It’s US earnings season, and over the coming week there’ll be results announcements for a wealth of major businesses, as they update the market on their financial states of play.
What will the announcements mean for the US banks’ share prices?
JPMorgan Q2 results
Tuesday: At its last set of numbers JPMorgan blew away consensus expectations on both profits and revenues for the second quarter in succession. Revenue for the Q1 period came in at $33.12bn, topping the $30.4bn estimate. Investment banking revenue came in above expectations at $2.85bn, as did equities and trading revenue which rose to $3.29bn, while the steeper yield curve helped fixed income rise to $5.76bn. The bank also released another $5.2bn in loan loss reserves having released $2.9bn in Q4 as non-performing loans proved to be much less onerous.
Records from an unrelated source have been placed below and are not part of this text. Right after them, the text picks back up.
IMP biosynthesis via de novo pathway in Canis lupus familiaris

Class: Purine metabolism. Proteins placed by automatic annotation (unreviewed entries).

Sub-pathway: 5-amino-1-(5-phospho-D-ribosyl)imidazole from N(2)-formyl-N(1)-(5-phospho-D-ribosyl)glycinamide
Step 2 of 2: phosphoribosylformylglycinamidine cyclo-ligase (EC 6.3.3.1); phosphoribosylamine--glycine ligase (EC 6.3.4.13); phosphoribosylglycinamide formyltransferase 1 (EC 2.1.2.2). Genes: LOC100856570 (A0A8I3PRU8)
  2-formamido-N(1)-(5-O-phospho-beta-D-ribosyl)acetamidine + ATP = 5-amino-1-(5-phospho-beta-D-ribosyl)imidazole + ADP + phosphate + H(+) [RHEA:23032]
  5-phospho-beta-D-ribosylamine + glycine + ATP = N(1)-(5-phospho-beta-D-ribosyl)glycinamide + ADP + phosphate + H(+) [RHEA:17453]
  N(1)-(5-phospho-beta-D-ribosyl)glycinamide + (6R)-10-formyltetrahydrofolate = N(2)-formyl-N(1)-(5-phospho-beta-D-ribosyl)glycinamide + (6S)-5,6,7,8-tetrahydrofolate + H(+) [RHEA:15053]

Sub-pathway: 5-amino-1-(5-phospho-D-ribosyl)imidazole-4-carboxamide from 5-amino-1-(5-phospho-D-ribosyl)imidazole-4-carboxylate
Step 1 of 2: phosphoribosylaminoimidazolesuccinocarboxamide synthase (EC 6.3.2.6); phosphoribosylaminoimidazole carboxylase (EC 4.1.1.21). Genes: PAICS (A0A8I3NGV4)
  5-amino-1-(5-phospho-D-ribosyl)imidazole-4-carboxylate + L-aspartate + ATP = (2S)-2-[5-amino-1-(5-phospho-beta-D-ribosyl)imidazole-4-carboxamido]succinate + ADP + phosphate + 2 H(+) [RHEA:22628]
  5-amino-1-(5-phospho-D-ribosyl)imidazole-4-carboxylate + H(+) = 5-amino-1-(5-phospho-beta-D-ribosyl)imidazole + CO2 [RHEA:10792]
Step 2 of 2: adenylosuccinate lyase (EC 4.3.2.2). Genes: ADSL (A0A8I3P3A3)
  (2S)-2-[5-amino-1-(5-phospho-beta-D-ribosyl)imidazole-4-carboxamido]succinate = 5-amino-1-(5-phospho-beta-D-ribosyl)imidazole-4-carboxamide + fumarate [RHEA:23920]
  N(6)-(1,2-dicarboxyethyl)-AMP = fumarate + AMP [RHEA:16853]

Sub-pathway: IMP from 5-formamido-1-(5-phospho-D-ribosyl)imidazole-4-carboxamide
Step 1 of 1: IMP cyclohydrolase (EC 3.5.4.10); phosphoribosylaminoimidazolecarboxamide formyltransferase (EC 2.1.2.3). Genes: ENSCAFG00845011983.1 (A0A8I3NB76), ATIC (A0A8I3PLK1)
  IMP + H2O = 5-formamido-1-(5-phospho-D-ribosyl)imidazole-4-carboxamide [RHEA:18445]
  (6R)-10-formyltetrahydrofolate + 5-amino-1-(5-phospho-beta-D-ribosyl)imidazole-4-carboxamide = 5-formamido-1-(5-phospho-D-ribosyl)imidazole-4-carboxamide + (6S)-5,6,7,8-tetrahydrofolate [RHEA:22192]
  10-formyldihydrofolate + 5-amino-1-(5-phospho-beta-D-ribosyl)imidazole-4-carboxamide = 5-formamido-1-(5-phospho-D-ribosyl)imidazole-4-carboxamide + 7,8-dihydrofolate [RHEA:59144]

Sub-pathway: N(1)-(5-phospho-D-ribosyl)glycinamide from 5-phospho-alpha-D-ribose 1-diphosphate
Step 1 of 2: amidophosphoribosyltransferase (EC 2.4.2.14). Genes: PPAT (A0A8I3S068)
  5-phospho-beta-D-ribosylamine + L-glutamate + diphosphate = 5-phospho-alpha-D-ribose 1-diphosphate + L-glutamine + H2O [RHEA:14905]

Not placed at a step:
Other members. Genes: PFAS (A0A8I3RP14)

With the US economy increasingly looking more resilient, and these provisions still at an elevated $25.5bn, there is the chance that we could see further declines in provisions given the Federal Reserve’s recent decision to allow the resumption of buybacks and dividends from 30 June. This is already raising expectations of seeing more cash released from reserves in the form of extra dividends and cash.
The biggest problem facing the JPMorgan share price appears to be high expectations, something that CEO Jamie Dimon appeared keen to stress last month when he warned that the banks Q2 performance was unlikely to match that of Q1. Trading revenue could well be lower than the consensus estimates of $6.5bn, as lower yields and volatility impact turnover. Dimon also played down expectations over loan demand and income after a bumper Q1. The trend over loan demand was also notable in its Q1 numbers which the bank said was likely to remain challenged, while deposits rose 24% year on year to $2.3trn. While having so much cash on its balance sheet is a nice problem to have, it also speaks to a difficult lending environment. It would appear that higher long-term rates are impacting on housing loan demand, a trend currently being reflected in the latest housing numbers, while small business lending was down 50% compared to the same quarter a year ago.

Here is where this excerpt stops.